▶ _Material for the task_
Pentose phosphate pathway in Dasania marina DSM 21967
Subsystem of EMBL GEMs Dasania marina DSM 21967, a genome-scale metabolic model of Dasania marina DSM 21967. It holds 6 reactions and 7 genes.
The model file names no subsystems; reactions are grouped by the subsystem or pathway that their identifiers have in BiGG, VMH, KEGG or MetaCyc.

- D-Glucose 6-phosphate ⇌ Beta D glucose 6 phosphate in the cytosol. Glucose 6 phosphate isomerase (EC 5.3.1.9), encoded by WP_019531063.1.
- Alpha-D-Ribose 5-phosphate ⇌ D-Ribulose 5-phosphate in the cytosol. Ribose-5-phosphate isomerase (EC 5.3.1.6), encoded by WP_026244407.1.
- D-Ribulose 5-phosphate ⇌ D-Xylulose 5-phosphate in the cytosol. Ribulose 5-phosphate 3-epimerase (EC 5.1.3.1), encoded by WP_019528222.1.
- Alpha-D-Ribose 5-phosphate + D-Xylulose 5-phosphate ⇌ Glyceraldehyde 3-phosphate + Sedoheptulose 7-phosphate in the cytosol. Transketolase (EC 2.2.1.1), encoded by WP_019528857.1 or (WP_019530926.1 and WP_019530927.1).
- Glyceraldehyde 3-phosphate + Sedoheptulose 7-phosphate ⇌ D-Erythrose 4-phosphate + D-Fructose 6-phosphate in the cytosol. Transaldolase (EC 2.2.1.2), encoded by WP_019531471.1.
- D-Erythrose 4-phosphate + D-Xylulose 5-phosphate ⇌ D-Fructose 6-phosphate + Glyceraldehyde 3-phosphate in the cytosol. Transketolase (EC 2.2.1.1), encoded by WP_019528857.1 or (WP_019530926.1 and WP_019530927.1).

Genes: WP_019531063.1, WP_019528222.1, WP_026244407.1, WP_019531471.1, WP_019528857.1, WP_019530926.1, WP_019530927.1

▶ _Task statement_
In the answer, the lines from the first line of the data above through the line containing "- Alpha-D-Ribose 5-phosphate ⇌" must appear exactly as written, with nothing else.

▶ _Written solution_
Pentose phosphate pathway in Dasania marina DSM 21967
Subsystem of EMBL GEMs Dasania marina DSM 21967, a genome-scale metabolic model of Dasania marina DSM 21967. It holds 6 reactions and 7 genes.
The model file names no subsystems; reactions are grouped by the subsystem or pathway that their identifiers have in BiGG, VMH, KEGG or MetaCyc.

- D-Glucose 6-phosphate ⇌ Beta D glucose 6 phosphate in the cytosol. Glucose 6 phosphate isomerase (EC 5.3.1.9), encoded by WP_019531063.1.
- Alpha-D-Ribose 5-phosphate ⇌ D-Ribulose 5-phosphate in the cytosol. Ribose-5-phosphate isomerase (EC 5.3.1.6), encoded by WP_026244407.1.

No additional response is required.